Guest Blog: The Darkness Between by Jesse Teller author of Chaste

As part of my author guest blog series I am proud to present another guest blog spot. Jesse Teller the author of Chaste has been kind enough to write a guest blog post for MightyThorJRS today. I am very excited and I would like to thank Jesse for the opportunity to host this Guest Blog. 

Chaste: A Tale from Perilisc

by Jesse Teller

is Out NOW!

So go get your copy!

The Darkness Between

by Jesse Teller


In 2010, I dedicated myself to writing books. I wrote every day. Well, five times a week, and I got in the habit. You can get in the habit of anything—anything. I got in the habit of creating. At the time, I had dedicated myself to rough drafts. I was trying to teach myself how to write a story, how to master novels. So, I wrote new material every day. The ideas kept coming, and I kept writing.

It must have been three years later when it started getting out of hand. The work swelled and became more than I wanted. It came to life. It started to breathe, and it began chewing, little bites at first, gnawing at my sanity.

I was in between books. I had just written Eleacont and was taking a break. My breaks are usually two weeks long, but the next book was going to be the third in a series. It would continue a tale I had written 1,600 pages of. So, for reasons you can probably understand, I read those two books first.
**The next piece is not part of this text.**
Paper: PMC8307014
Source: Rummagene, which extracts columns of genes from supplementary tables. Genes are given as human symbols even where the study used another organism, and not in the table's order.

Column: metabolites-11-00459.nxml--Gene
Caption: preferentially associated with the Lp(a) of controls: beta-2-glycoprotein 1 (β2GPI), IGHM, IGKV2D-30, and JCHAIN;IGJ (**Table 2**)  List of proteins found to be differentially associated between Lp(a) of subjects with aortic stenosis compared to healthy participantsLCATNCAM1VASNβ2GPIPON3SERPING1LAMP2IGHMIGKV2D-30MCAMMADCAM1CHL1JCHAIN;IGJ
Genes (9): PON3, LCAT, NCAM1, SERPING1, MCAM, VASN, MADCAM1, LAMP2, CHL1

Well, it takes a while to read 1,600 pages. I had taken two weeks off already, and then reading took another three. About two weeks into the reading, the work stomped its foot and roared.

At about 2 a.m., I was walking from my office to the bathroom when I saw smoke. With a sleeping wife and two kids in the house, my heart exploded into a sprint. The fear in my skin ripped at me, breaking out into sores of terror as I grabbed the door to the stairs and rushed. When I reached the living room, I froze and nearly screamed. It was not my house burning down. It was a character.

A character I had burned at the stake stood atop a stack of wood in my living room, burning. I could smell her flesh searing. She bucked and arched her back, fighting to get away from the flames mercilessly engulfing her. I stood in my living room, staring at the horror of my book now in my life.

I looked away. I had to. I am ashamed of having done it. I always told myself I would not flinch at the horrible things that happen in my work. But this time, I did. I looked away in grief and fear. When I looked back, she was gone.

Staggering, I went back downstairs to my office. I was spent, exhausted by the emotional turmoil. I told my wife the next day. She looked at me with no reaction whatsoever. About five minutes later, she asked, “Did she say anything?” I told her she hadn’t, and she nodded. We talked about it for a while but came to no conclusions.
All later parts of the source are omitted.